(Collection entries)
##############################

One subsystem of The Consensus Genome-Scale Metabolic Model of Yeast (hongzhonglu/digital_cell_course), a genome-scale metabolic model of Saccharomyces cerevisiae S288C: 10 reactions and 53 genes.

1. ATP synthase, EC 3.6.3.14
   ADP [mitochondrion] + 3 H+ [cytoplasm] + phosphate [mitochondrion] -> ATP [mitochondrion] + 2 H+ [mitochondrion] + H2O [mitochondrion]
   Genes: ATP8 and ATP6 and OLI1 and ATP1 and ATP3 and ATP16 and ATP5 and ATP17 and ATP2 and ATP7 and ATP14 and ATP18 and ATP4 and ATP15 and TIM11 and ATP20 and ATP19
   Evidence: PMID 6223276, 10576729

2. inorganic diphosphatase, EC 3.6.1.1
   diphosphate + H2O -> H+ + 2 phosphate  (cytoplasm)
   Genes: IPP1
   Evidence: PMID 8224193

3. NADH dehydrogenase, cytosolic/mitochondrial, EC 1.6.5.9
   H+ [cytoplasm] + NADH [cytoplasm] + ubiquinone-6 [mitochondrion] -> NAD [cytoplasm] + ubiquinol-6 [mitochondrion]
   Genes: NDE2 or NDE1
   Evidence: PMID 9733747

4. NADH:ubiquinone oxidoreductase, EC 1.6.5.9
   H+ + NADH + ubiquinone-6 -> NAD + ubiquinol-6  (mitochondrion)
   Genes: NDI1

5. polyphosphate phosphohydrolase, v, EC 3.6.1.10, 3.6.1.11
   H2O + polyphosphate <-> H+ + 2 phosphate  (vacuole)
   Genes: PPX1 or PPN1
   Note: Volatile esters and polyphosphate curation (PR #337)

6. polyphosphate phosphohydrolase, m, EC 3.6.1.10, 3.6.1.11
   H2O + polyphosphate <-> H+ + 2 phosphate  (mitochondrion)
   Genes: PPX1 or PPN1
   Note: Volatile esters and polyphosphate curation (PR #337)

7. polyphosphate phosphohydrolase, n, EC 3.6.1.10, 3.6.1.11
   H2O + polyphosphate <-> H+ + 2 phosphate  (nucleus)
   Genes: PPX1 or PPN1
   Note: Volatile esters and polyphosphate curation (PR #337)

8. ferrocytochrome-c:oxygen oxidoreductase, EC 1.9.3.1
   ferrocytochrome c [mitochondrion] + 1.266 H+ [mitochondrion] + 0.25 oxygen [mitochondrion] -> ferricytochrome c [mitochondrion] + 0.633 H+ [cytoplasm] + 0.5 H2O [mitochondrion]
   Genes: (COX1 and COX2 and COX3 and COX9 and CYC7 and COX4 and COX13 and COX6 and COX5B and COX12 and COX8 and COX7) or (COX1 and COX2 and COX3 and COX9 and CYC7 and COX4 and COX13 and COX6 and COX12 and COX8 and COX7 and COX5A) or (COX1 and COX2 and COX3 and COX9 and COX4 and COX13 and COX6 and COX5B and CYC1 and COX12 and COX8 and COX7) or (COX1 and COX2 and COX3 and COX9 and COX4 and COX13 and COX6 and CYC1 and COX12 and COX8 and COX7 and COX5A) or (COX1 and COX2 and COX3 and COX9 and COX23 and COX20 and COX18 and COX16 and COX11 and COX19)
   Evidence: PMID 21964735
   Note: MetaNetX ID curated (PR #220)

9. ubiquinol:ferricytochrome c reductase, EC 1.10.2.2
   2 ferricytochrome c [mitochondrion] + 1.266 H+ [mitochondrion] + ubiquinol-6 [mitochondrion] -> 2 ferrocytochrome c [mitochondrion] + 2.532 H+ [cytoplasm] + ubiquinone-6 [mitochondrion]
   Genes: (COB and COR1 and QCR7 and RIP1 and CYC7 and QCR6 and QCR9 and QCR10 and QCR8 and CYT1 and QCR2) or (COB and COR1 and QCR7 and RIP1 and QCR6 and QCR9 and QCR10 and QCR8 and CYC1 and CYT1 and QCR2)

10. thiosulfate:ferricytochrome-c oxidoreductase, EC 1.8.2.2
   2 ferricytochrome c [mitochondrion] + 2 thiosulfate [cytoplasm] <-> 2 ferrocytochrome c [mitochondrion] + tetrathionate [cytoplasm]
   Note: added after the Biolog update (PR #149); R00029;tetrathionate_S Source | MetaNetX ID curated (PR #220) | KEGG ID curated (PR #220) | model.S(2597,3743) curated (PR #222) | model.S(2598,3743) curated (PR #222)

Genes: ATP8, ATP6, OLI1, ATP1, ATP3, ATP16, ATP5, ATP17, ATP2, ATP7, ATP14, ATP18, ATP4, ATP15, TIM11, ATP20, ATP19, COX1, COX2, COX3, COX9, CYC7, COX4, COX13, COX6, COX5B, COX12, COX8, COX7, COX5A, CYC1, COX23, COX20, COX18, COX16, COX11, COX19, COB, COR1, QCR7, RIP1, QCR6, QCR9, QCR10, QCR8, CYT1, QCR2, IPP1, NDE2, NDE1, NDI1, PPX1, PPN1

Subsystem: Oxidative phosphorylation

##############################

_Exercise instructions_:
Each line from the beginning of the entries to the line with "1. ATP synthase, EC 3.6.3.14" must be repeated exactly, with both end lines kept and no other lines given.

_Task response_:
One subsystem of The Consensus Genome-Scale Metabolic Model of Yeast (hongzhonglu/digital_cell_course), a genome-scale metabolic model of Saccharomyces cerevisiae S288C: 10 reactions and 53 genes.

1. ATP synthase, EC 3.6.3.14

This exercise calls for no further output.